Single by Mae Stephens
- Released: 10 February 2023
- Recorded: 2022
- Genre: Pop; funk;
- Length: 2:22
- Label: EMI
- Songwriters: Mae Stephens; Morien van der Tang; Gia Koka;
- Producer: Morgan Avenue

Mae Stephens singles chronology
| "White Lies" (2021) | "If We Ever Broke Up" (2023) | "Mr Right" (2023) |

Music video
- "If We Ever Broke Up" on YouTube

= If We Ever Broke Up =

2023 single by Mae Stephens

"If We Ever Broke Up" is a song by British singer Mae Stephens, released on 10 February 2023 through EMI Records.
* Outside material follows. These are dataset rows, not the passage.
RNAi effector complex
Xenopus laevis, Gene Ontology annotations

Any protein complex that mediates the effects of small interfering RNAs on gene expression. Most known examples contain one or more members of the Argonaute family of proteins.

Identifier: GO:0031332
Parent terms: is a ribonucleoprotein complex
Child terms with annotated genes: RISC complex (8)
Aspect: cellular component
Evidence codes: IEA electronic annotation

Genes annotated directly (2):
- snd1.L (staphylococcal nuclease and tudor domain containing protein 1 L homeolog): part of, IEA
- snd1.S (staphylococcal nuclease and tudor domain containing protein 1 S homeolog): part of, IEA

Further genes annotated to more specific terms (8):
tarbp2.L, ago1.L, ago2.L, tarbp2.S, ago4.L, ago3.L, ago2.S, dhx9.L
# Aicardi-Goutieres syndrome 3

Organism: Homo sapiens
Source: GenCC gene-disease validity submissions

Genes (1):
- RNASEH2C (ribonuclease H2 subunit C): strong (autosomal recessive, Labcorp Genetics (formerly Invitae)) PMID:16845400 PMID:17846997; definitive (autosomal recessive, G2P) PMID:16845400; strong (autosomal recessive, PanelApp Australia) PMID:23322642 PMID:24183309

Identifier: MONDO:0012471
T-helper cell differentiation
Bos taurus, Gene Ontology annotations

The process in which a relatively unspecialized thymocyte acquires specialized features of a T-helper cell.

Identifier: GO:0042093
Synonyms: helper T cell differentiation
Parent terms: is a CD4-positive, alpha-beta T cell differentiation
Child terms with annotated genes: T-helper cell lineage commitment (7); T-helper 1 cell differentiation (6); T-helper 2 cell differentiation (3); T follicular helper cell differentiation (5); T-helper 17 cell differentiation (6)
Aspect: biological process
Evidence codes: IEA electronic annotation; ISS sequence or structural similarity

Genes annotated directly (3):
- IL12A (interleukin 12A): involved in, ISS PMID:1673147
- IL12B (interleukin 12B): involved in, IEA; ISS PMID:1673147
- PDP2 (pyruvate dehydrogenase phosphatase catalytic subunit 2): involved in, IEA

Further genes annotated to more specific terms (18):
ASCL2, BATF, GPR183, ICOS, IL10, IL21, IL6, IRF4, KMT2A, LY9, MTOR, MYB, NFKBIZ, SEMA4A, STAT3, TBK1, TBX21, TMEM98
Organism: Mus musculus
Source: Mouse Genome Informatics, Mammalian Phenotype annotations of single-gene genotypes

Genes whose perturbation gives this phenotype (3):
- Fanci (Fanconi anemia, complementation group I): Fanci<tm1.1Itl>/Fanci<tm1.1Itl> PMID:31219578
- Mks1 (MKS transition zone complex subunit 1): Mks1<hlb614>/Mks1<hlb614> PMID:21045211
- Smoc1 (SPARC related modular calcium binding 1): Smoc1<Tn(sb-lacZ,GFP)IR3.PV384Jtak>/Smoc1<Tn(sb-lacZ,GFP)IR3.PV384Jtak> PMID:21194678

Phenotype: abnormal pollex morphology
any structural anomaly of the first or primary digit on the radial side of the hand
Identifier: MP:0010772
Synonyms: abnormal thumb morphology
Parent terms: is a abnormal digit morphology
TFG, TFIP11, TFPT, TH, THAP1, THAP11, THAP12, THEM4, THOP1, THRAP3, THTPA, TIAL1, TICAM2, TIMM10B, TIMM22, TIMM23, TIMM29, TIMM44, TIMMDC1, TIPARP, TJP2, TJP3, TK1, TLCD3B, TLE1,
TLE4, TLK2, TLN2, TLX3, TM7SF3, TM9SF4, TMA16, TMA7, TMBIM6, TMED7, TMED8, TMEM100, TMEM101, TMEM102, TMEM106C, TMEM11, TMEM115, TMEM120B, TMEM130, TMEM138, TMEM150A, TMEM160, TMEM167A, TMEM167B, TMEM170A,
TMEM179B, TMEM18, TMEM184C, TMEM201, TMEM205, TMEM208, TMEM218, TMEM219, TMEM237, TMEM245, TMEM248, TMEM25, TMEM250, TMEM259, TMEM35B, TMEM37, TMEM38A, TMEM39A, TMEM42, TMEM63A, TMEM79, TMEM9, TMEM91, TMEM94, TMEM97,
TMEM9B, TMIE, TMPPE, TMT1A, TNFAIP1, TNFRSF19, TNKS2, TNNT1, TNNT2, TNPO1, TNPO2, TNRC6A, TNRC6C, TOM1L2, TOMM40L, TOP2B, TOP3B, TOPORS, TOR1A, TOR1B, TOR2A, TOR3A, TOX2, TOX4, TP53RK,
TPCN1, TPD52L2, TPGS1, TPM1, TPM3, TPRA1, TPST1, TRAF6, TRAFD1, TRAIP, TRAPPC12, TRAPPC14, TRAPPC3, TREX1, TRGV1, TRGV9, TRIB3, TRIL, TRIM2, TRIM24, TRIM3, TRIM33, TRIM35, TRIM41, TRIM45,
TRIM68, TRIO, TRIP12, TRIP4, TRIT1, TRMO, TRMT1, TRMT10A, TRMT10C, TRMT13, TRMT2A, TRMT44, TRPM7, TRPS1, TSC1, TSC22D1, TSEN54, TSLIG1, TSLIG3B, TSPAN10, TSPAN19, TSPAN5, TSSC4, TSTD1, TTC1,
TTC13, TTC14, TTC21B, TTC39C, TTC5, TTC7A, TTC9, TTF2, TTI2, TTLL11, TTLL5, TUBA1A, TUBB4B, TUBB8, TUBD1, TUSC1, TUT7, TXNL1, TYMS, TYSND1, TYW1, TYW5, TZMP1, U2AF2, U2SURP,
UBA1, UBA2, UBAP1, UBASH3B, UBB, UBC, UBE2C, UBE2D2, UBE2D3, UBE2D4, UBE2I, UBE2L6, UBE2O, UBE2T, UBE2Z, UBE3B, UBOX5, UBQLN1, UBQLN4, UBR2, UBR3, UBR5, UBR7, UBXN6, UCHL5,
UFC1, UGCG, UGGT1, UGP2, UIMC1, ULK2, UMAD1, UMPS, UNC50, UNC80, UNC93B1, UPF1, UPF3B, UPK2, UQCC5, UQCR10, UQCR11, UQCRC1, UQCRQ, USP21, USP27X, USP30, USP36, USP39, USP48,
USP49, UTP11, UTP18, UTP25, UTP3, UTP6, UTRN, VAC14, VAMP4, VAMP8, VARS2, VASP, VAV3, VCP, VCPKMT, VEZF1, VPS13C, VPS39, VPS50, VPS9D1, VRK3, VSTM2A, VTA1, WASF2, WASHC4,
WASHC5, WASL, WBP1, WBP11, WDFY3, WDPCP, WDR11, WDR13, WDR20, WDR35, WDR36, WDR37, WDR43, WDR45, WDR45B, WDR48, WDR5, WDR54, WDR6, WDR7, WDR73, WDR77, WDTC1, WFIKKN2, WHAMM,
WIPI2, WNT5B, WRAP73, WTAP, XBP1, XKR6, XPNPEP1, XPOT, XRCC4, XRCC5, XRN1, XRRA1, XXYLT1, XYLB, YARS1, YBX1, YIF1B, YIPF2, YJU2, YKT6, YLPM1, YOD1, YPEL5, YTHDC1, YWHAG,
YWHAH, YY1AP1, ZBED4, ZBED8L, ZBTB3, ZBTB35, ZBTB37, ZBTB38, ZBTB40, ZC3H10, ZC3H12C, ZC3H14, ZC3HC1, ZCCHC2, ZCCHC4, ZCCHC7, ZCCHC9, ZDHHC21, ZEB2, ZFAND3, ZFAND6, ZFHX2, ZFP1, ZFP30, ZFP82,
ZFPL1, ZFYVE1, ZFYVE26, ZFYVE27, ZKSCAN1, ZKSCAN2, ZKSCAN3, ZKSCAN4, ZKSCAN8, ZMAT1, ZMAT4, ZMAT5, ZMPSTE24, ZMYM4, ZMYND8, ZNF106, ZNF112, ZNF12, ZNF132, ZNF165, ZNF169, ZNF174, ZNF18, ZNF2, ZNF211,
ZNF213, ZNF217, ZNF221, ZNF223, ZNF225, ZNF226, ZNF235, ZNF250, ZNF254, ZNF260, ZNF266, ZNF273, ZNF274, ZNF281, ZNF282, ZNF285, ZNF286A, ZNF286B, ZNF318, ZNF324B, ZNF337, ZNF33A, ZNF358, ZNF365, ZNF391,
ZNF395, ZNF408, ZNF416, ZNF417, ZNF426, ZNF43, ZNF431, ZNF438, ZNF440, ZNF442, ZNF449, ZNF451, ZNF461, ZNF473, ZNF490, ZNF493, ZNF500, ZNF501, ZNF503, ZNF506, ZNF510, ZNF514, ZNF518A, ZNF525, ZNF529,
ZNF536, ZNF552, ZNF554, ZNF563, ZNF57, ZNF572, ZNF580, ZNF581, ZNF582, ZNF586, ZNF587, ZNF587B, ZNF593, ZNF599, ZNF609, ZNF614, ZNF620, ZNF625, ZNF625-ZNF20, ZNF626, ZNF628, ZNF629, ZNF646, ZNF668, ZNF669,
ZNF670, ZNF670-ZNF695, ZNF674, ZNF677, ZNF680, ZNF682, ZNF695, ZNF704, ZNF706, ZNF708, ZNF714, ZNF721, ZNF726, ZNF736, ZNF738, ZNF75D, ZNF772, ZNF781, ZNF787, ZNF800, ZNF808, ZNF81, ZNF827, ZNF846, ZNF850,
ZNF862, ZNF865, ZNF875, ZNF878, ZNF879, ZNF880, ZNF91, ZNF92, ZNG1C, ZNG1E, ZNHIT3, ZNHIT6, ZNRD2, ZNRF2, ZSCAN16, ZSCAN22, ZSCAN25, ZSCAN32, ZSCAN9, ZSWIM3, ZSWIM8, ZW10, ZZZ3

Transcription factor: PITX3 (paired like homeodomain 3)
combined immunodeficiency
Mus musculus, Rat Genome Database disease ontology annotations

A primary immunodeficiency disease that involves multiple components of the immune system.

Identifier: DOID:0111962
Parent terms: is a primary immunodeficiency disease
Child terms with annotated genes: immunodeficiency 130 with HPV-related verrucosis (1); combined immunodeficiency and megaloblastic anemia with or without hyperhomocysteinemia (1); B cell and dendritic cell deficiency (1); T cell, B cell, and NK cell deficiency (5); monocyte, dendritic cell, and NK cell deficiency (1); immunodeficiency 41 (2); immunodeficiency 12 (1); immunodeficiency 55 (1); immunodeficiency 50 (1); immunodeficiency 33 (1); immunodeficiency 71 (1); immunodeficiency 72 (2); immunodeficiency 73b with defective neutrophil chemotaxis and lymphopenia (1); immunodeficiency 73c with defective neutrophil chemotaxis and hypogammaglobulinemia (1); immunodeficiency 73a with defective neutrophil chemotaxis and leukocytosis (1); combined cellular and humoral immune defects with granulomas (4); severe combined immunodeficiency (63); combined T cell and B cell immunodeficiency (30); Combined Immunodeficiency with Autoimmunity and Spondylometaphyseal Dysplasia (1)
Evidence codes: IAGP association of genotype and phenotype; ISO sequence orthology

Genes annotated directly (15):
- Stat1 (signal transducer and activator of transcription 1): ISO from ClinVar PMID:25741868
- Ap3b1 (adaptor-related protein complex 3, beta 1 subunit): ISO from ClinVar PMID:25741868
- Man2b2 (mannosidase 2, alpha B2): ISO from ClinVar
- Myoc (myocilin): ISO from ClinVar PMID:10545602
- Arpc1b (actin related protein 2/3 complex, subunit 1B): ISO from ClinVar PMID:25741868
- Plaa (phospholipase A2, activating protein): ISO from ClinVar PMID:16199547
- Lrba (LPS-responsive beige-like anchor): ISO from ClinVar PMID:25741868
- Dock8 (dedicator of cytokinesis 8): ISO from ClinVar PMID:25741868
- Icosl (icos ligand): ISO from ClinVar PMID:25741868
- Il2rg (interleukin 2 receptor, gamma chain): ISO from ClinVar PMID:25741868
- Carmil2 (capping protein regulator and myosin 1 linker 2): ISO from ClinVar PMID:25741868
- Zap70 (zeta-chain (TCR) associated protein kinase): ISO from ClinVar PMID:25741868
- Copg1 (coatomer protein complex, subunit gamma 1): IAGP from MouseDO
- Ripk1 (receptor (TNFRSF)-interacting serine-threonine kinase 1): ISO from ClinVar PMID:25741868
- Tfrc (transferrin receptor): ISO from ClinVar PMID:25741868

Further genes annotated to more specific terms (96):
Pnp2, Sall4, Vdac2, Naa10, Irf8, Il7r, Il2ra, Rac2, Epo, Coro1a, Rsph9, Ada, Bcl11b, Fasl, Aldh4a1, Ivns1abp, Kif7, Pik3r1, Dclre1c, Cd40lg, Nckap1, Ctnnbl1, Ctps1, Mthfd1, Rasgrp1,
Nbn, Foxn1, Rbpj, Relb, Pibf1, Gins1, Cd3g, Acvrl1, Tap2, Bach2, Rag1, Kdm2b, Lig4, Cd44, Nckap1l, Card11, Txndc15, Orai1, Rfx5, Magt1, Malt1, Extl3, Map3k14, Hyou1, Arid1b,
Rasgrp2, Dock2, Stim1, Cd40, Tlr8, Msn, Rfxap, Itgb2, Ak2, Inpp5d, Nhej1, Clcn5, Rfxank, Cd3d, Il2, Jak3, Prkdc, Pik3cd, Chd7, Mcee, Il7, Ikbkg, Rag2, Acp5, Pnp,
Pold3, Fermt3, Cd3e, Cd247, G6pdx, Lck, Psmb10, Pgm3, Tnfrsf4, Rhoh, Il21r, Pold1, Myh7, Tmco1, Tapbp, Ptprc, Ciita, Bcl10, Ikbkb, Tap1, Stk4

The funk-pop song became her breakthrough single, going viral on TikTok and then reaching the top 20 in the UK Singles Chart, as well as charting in other countries.

==Release and reception==
The song's official lyric video was released in February 2023. The Official Charts Company described the song as a "quirky, funk-propelled pop song" with influences from Lily Allen and Kate Nash and sounding like Dua Lipa.

==Charts==

Chart performance for "If We Ever Broke Up"
| Chart (2023) | Peak position |
|---|---|
| Australia Hitseekers (ARIA) | 7 |
| Canada (Canadian Hot 100) | 89 |
| Global 200 (Billboard) | 175 |
| Ireland (IRMA) | 8 |
| Japan Hot Overseas (Billboard Japan) | 4 |
| Latvia Airplay (LaIPA) | 3 |
| Lithuania (AGATA) | 92 |
| Netherlands (Single Top 100) | 74 |
| New Zealand Hot Singles (RMNZ) | 6 |
| Norway (VG-lista) | 23 |
| Poland (Polish Airplay Top 100) | 15 |
| San Marino (SMRTV Top 50) | 44 |
| South Korea Download (Circle) | 190 |
| Sweden (Sverigetopplistan) | 63 |
| UK Singles (Official Charts) | 13 |

==Certifications==

Certifications for "If We Ever Broke Up"
| Region | Certification | Certified units/sales |
| Brazil (Pro-Música Brasil) | Platinum | 40,000^{‡} |
| Canada (Music Canada) | Gold | 40,000^{‡} |
| New Zealand (RMNZ) | Gold | 15,000^{‡} |
| Poland (ZPAV) | Platinum | 50,000^{‡} |
| United Kingdom (BPI) | Gold | 400,000^{‡} |
| United States (RIAA) | Gold | 500,000^{‡} |
^{‡} Sales+streaming figures based on certification alone.